The ratio helps show how efficiently a business is converting inventory into sales. A higher turnover rate can signal strong demand or tight inventory management, while a lower rate can suggest excess stock, weak demand, obsolete products, or slower cash conversion.
Key Takeaways
- Inventory turnover measures how quickly inventory moves through a business.
- The common formula is cost of goods sold divided by average inventory.
- Turnover should be compared within the same industry because normal levels vary widely.
- Very high turnover is not always better if it causes stockouts or lost sales.
How to Calculate It
The standard calculation compares the cost of products sold during the period with the average inventory carried during that same period.
Cost of goods sold is the direct cost of inventory sold during the period. Average inventory is usually beginning inventory plus ending inventory divided by two. Some analysts use more frequent inventory averages when seasonal swings are large.

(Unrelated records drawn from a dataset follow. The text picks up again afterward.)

Organism: Homo sapiens
Source: Harmonizome dataset CM4AI KOLF21J CRISPRi Gene Perturbation Atlas
Set type: gene perturbation
Association: gene-gene perturbation associations by differential expression of gene A following perturbation of gene B
Measurement: gene expression by RNA-seq

Increased expression (229):
ELAVL4, PCDHB6, PKP1, GPR151, SERPINE3, OSGIN1, DDN, CCNB3, ADTRP, BMP8A, SLC16A6, NDST4, TNFRSF6B, HBA2, P2RY6, TAS2R5, FOXL1, OR5P3, SLC6A1, CHRNG, AKR7L, SLC46A3, PPARG, SULT1A4, SSTR3,
KCNE4, SPINK13, GNRHR, HBZ, CRYGB, CRYGN, TAS2R19, CORO6, TSHZ1, ATP1A4, TMEM217, MS4A15, MFAP5, C12orf71, ANKRD34A, FAM221B, SUSD2, ADAMTSL5, SFTPB, F7, PTGER4, GNAT3, GYS2, SYT15B, VGLL2,
BNC1, PDC, PLCZ1, SMLR1, TNFSF8, TMEM196, IMPG1, OSTN, CNTN6, PNLIPRP2, ST6GALNAC1, SPAAR, GREP1, SMIM43, TEX13D, ODAPH, ODAD1, EIF2S3B, DEFB108B, ALDOB, USP2, LTF, DLK2, FCGR2A, ACTA1,
BBS5, CYP2F1, AMBP, NXPE1, ITK, CLDN5, IFIT2, SLC35D3, LDHAL6B, NR1I3, GPR83, LRRC73, ABHD15, CCR9, GJD3, TLR8, DMBX1, TACSTD2, ZNF630, ULBP3, LOC390937, FNDC8, TMIGD2, NUTM2D, SP100,
EPX, AMER3, IL12A, EVPLL, SLITRK1, LST1, TEKT5, TEKT1, PCDH19, EGR2, FBXL22, FAM135B, HCLS1, C2CD4A, KCNK2, PCDHGB4, ZNF132, KRTAP5-11, HP, EDN3, GSTT2B, BTNL8, ETNPPL, C2orf66, ZMYND15,
KLF2, DEFB4A, RSPH10B, ENTPD8, TMEM86B, HLA-DQA1, HGFAC, GALP, OR13G1, NKX6-2, WFDC13, HIGD1C, DEFB135, ERVV-1, RIN1, ACRBP, ADAM18, TEX29, ITGAL, BCL2A1, PNLDC1, GPHA2, SPINT4, DKK2, RBM24,
TRAM1L1, MORN5, SLC34A3, TMPRSS15, TTC36, PRH2, PADI1, CD28, GPRC5D, LYPD5, IL17C, ASCL5, PSD2, ETS1, IFNAR2, COPG2, SLC33A2, MED13, PPM1J, TM4SF18, MKX, SLC5A5, PHETA1, DNAJC28, H2BC17,
SRSF1, PRP4K, INTS6L, HECW2, P4HA1, DCDC1, KATNAL2, OR2AG2, LCT, TMEFF1, XK, ASH1L, ADAM32, FAM163A, ACRV1, PKDCC, AKAP14, NOP9, KLHL4, SFPQ, NEK11, FAM221A, STOX2, SMCO2, TSPAN18,
STAT2, CRIP3, RASEF, RIOK1, MARCHF11, SNAI1, NFYC, MDC1, CEP83, CENPE, ARFIP2, COL4A1, PNRC1, TMEM201, KLC2, CENPK, ASB18, CFAP96, MYO1F, DTNB, HTR7, TRAF3, SCAP, STIM1, ZNF529,
KBTBD12, CDV3, NCAPH2, IPO5

Decreased expression (113):
- IFI27 (interferon alpha inducible protein 27)
- CRTC2 (CREB regulated transcription coactivator 2)
- SNX21 (sorting nexin family member 21)
- WDR5B (WD repeat domain 5B)
- OVCH2 (ovochymase 2)
- SERPINF1 (serpin family F member 1)
- EIF3CL (eukaryotic translation initiation factor 3 subunit C like)
- REEP1 (receptor accessory protein 1)
- GABRR3 (gamma-aminobutyric acid type A receptor subunit rho3)
- NXPH4 (neurexophilin 4)
- HTR1E (5-hydroxytryptamine receptor 1E)
- NFE2 (nuclear factor, erythroid 2)
- APLN (apelin)
- HPX (hemopexin)
- TGFB3 (transforming growth factor beta 3)
- GABRB1 (gamma-aminobutyric acid type A receptor subunit beta1)
- PRG2 (proteoglycan 2, pro eosinophil major basic protein)
- POTEJ (POTE ankyrin domain family member J)
- RHOV (ras homolog family member V)
- DRD4 (dopamine receptor D4)
- RUMY3 (RUMY family member 3)
- IL11 (interleukin 11)
- GOLGA6L7 (golgin A6 family like 7)
- BGN (biglycan)
- TBX6 (T-box transcription factor 6)
- GBX1 (gastrulation brain homeobox 1)
- PEAK3 (PEAK family member 3)
- ABCB1 (ATP binding cassette subfamily B member 1)
- CXCL14 (C-X-C motif chemokine ligand 14)
- INHBC (inhibin subunit beta C)
- FGF23 (fibroblast growth factor 23)
- IFT70A (intraflagellar transport 70A)
- AMH (anti-Mullerian hormone)
- ACSBG2 (acyl-CoA synthetase bubblegum family member 2)
- CTRL (chymotrypsin like)
- ZNF555 (zinc finger protein 555)
- SPATA17 (spermatogenesis associated 17)
- MYO9A (myosin IXA)
- MFAP3L (microfibril associated protein 3 like)
- KIAA0319 (KIAA0319)
- RTRAF (RNA transcription, translation and transport factor)
- CYP1B1 (cytochrome P450 family 1 subfamily B member 1)
- TOM1 (target of myb1 membrane trafficking protein)
- SPTLC1 (serine palmitoyltransferase long chain base subunit 1)
- NAA30 (N-alpha-acetyltransferase 30, NatC catalytic subunit)
- DACT2 (dishevelled binding antagonist of beta catenin 2)
- RCL1 (RNA terminal phosphate cyclase like 1)
- XRCC5 (X-ray repair cross complementing 5)
- FAM184A (family with sequence similarity 184 member A)
- PLEKHH1 (pleckstrin homology, MyTH4 and FERM domain containing H1)
- PTPRT (protein tyrosine phosphatase receptor type T)
- CTTN (cortactin)
- DOCK4 (dedicator of cytokinesis 4)
- CRADD (CARD and death domain containing adaptor protein)
- CALB2 (calbindin 2)
- FAM222A (family with sequence similarity 222 member A)
- MYT1 (myelin transcription factor 1)
- IQUB (IQ motif and ubiquitin domain containing)
- ADPRHL1 (ADP-ribosylhydrolase like 1)
- HSD17B3 (hydroxysteroid 17-beta dehydrogenase 3)
- KBTBD3 (kelch repeat and BTB domain containing 3)
- ALOX5 (arachidonate 5-lipoxygenase)
- SPATC1L (spermatogenesis and centriole associated 1 like)
- MAGEL2 (MAGE family member L2)
- C17orf78 (chromosome 17 open reading frame 78)
- GNPNAT1 (glucosamine-phosphate N-acetyltransferase 1)
- H2BC12 (H2B clustered histone 12)
- CLVS1 (clavesin 1)
- WIPF1 (WAS/WASL interacting protein family member 1)
- ALKBH3 (alkB homolog 3, alpha-ketoglutarate dependent dioxygenase)
- TBL1XR1 (TBL1X/Y related 1)
- ZSCAN26 (zinc finger and SCAN domain containing 26)
- SFT2D3 (SFT2 domain containing 3)
- PPP4R1 (protein phosphatase 4 regulatory subunit 1)
- GSTK1 (glutathione S-transferase kappa 1)
- TRO (trophinin)
- DIPK1B (divergent protein kinase domain 1B)
- CXorf38 (chromosome X open reading frame 38)
- TGFB2 (transforming growth factor beta 2)
- ZNF114 (zinc finger protein 114)
- CHCHD7 (coiled-coil-helix-coiled-coil-helix domain containing 7)
- ADAMTSL1 (ADAMTS like 1)
- NUTM2E (NUT family member 2E)
- SYNM (synemin)
- AKAP5 (A-kinase anchoring protein 5)
- ELP4 (elongator acetyltransferase complex subunit 4)
- SH3GLB2 (SH3 domain containing GRB2 like, endophilin B2)
- CCDC177 (coiled-coil domain containing 177)
- ZNF785 (zinc finger protein 785)
- PDHX (pyruvate dehydrogenase complex component X)
- CFAP298 (cilia and flagella associated protein 298)
- PPIL3 (peptidylprolyl isomerase like 3)
- RAD23A (RAD23 nucleotide excision repair protein A)
- LDB1 (LIM domain binding 1)
- DARS1 (aspartyl-tRNA synthetase 1)
- RPL23A (ribosomal protein L23a)
- TBP (TATA-box binding protein)
- PICALM (phosphatidylinositol binding clathrin assembly protein)
- IL1RAPL2 (interleukin 1 receptor accessory protein like 2)
- IST1 (IST1 factor associated with ESCRT-III)
- EEF1A1 (eukaryotic translation elongation factor 1 alpha 1)
- TMEM108 (transmembrane protein 108)
- MRS2 (magnesium transporter MRS2)
- FSTL5 (follistatin like 5)
- BCL2 (BCL2 apoptosis regulator)
- PEDS1 (plasmanylethanolamine desaturase 1)
- SEC22A (SEC22 homolog A, vesicle trafficking protein)
- PHTF1 (putative homeodomain transcription factor 1)
- MCTS1 (MCTS1 re-initiation and release factor)
- DNAI4 (dynein axonemal intermediate chain 4)
- ZNF674 (zinc finger protein 674)
- PSMD6 (proteasome 26S subunit, non-ATPase 6)
- CD47 (CD47 molecule)

Set: RAPH1
Ras association (RalGDS/AF-6) and pleckstrin homology domains 1.  (NCBI Entrez Gene Database, 65059)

Turnover Pattern | Possible Interpretation |
|---|---|
Higher than peers | Strong sales, efficient purchasing, or lean inventory. |
Lower than peers | Slow-moving products, excess stock, or demand weakness. |
Rising quickly | Improving demand or tighter inventory control. |
Too high | Possible stockouts, supplier strain, or missed sales. |
Reading the Ratio
Inventory turnover is most useful when compared with a company's own history and with peers in the same industry. A grocery chain, apparel retailer, auto dealer, and manufacturer will naturally carry different inventory levels and sell through stock at different speeds.
The ratio also connects to cash flow. Inventory ties up working capital until it is sold. Slow turnover can leave cash sitting on shelves, while faster turnover can reduce storage costs and improve liquidity. But pushing inventory too low may hurt service levels or make the business vulnerable to supply disruptions.
The Bottom Line
Inventory turnover shows how efficiently a business turns inventory into sales. It is a useful operating and investing metric, but it needs industry context and should be read alongside margins, cash flow, supplier reliability, and customer demand.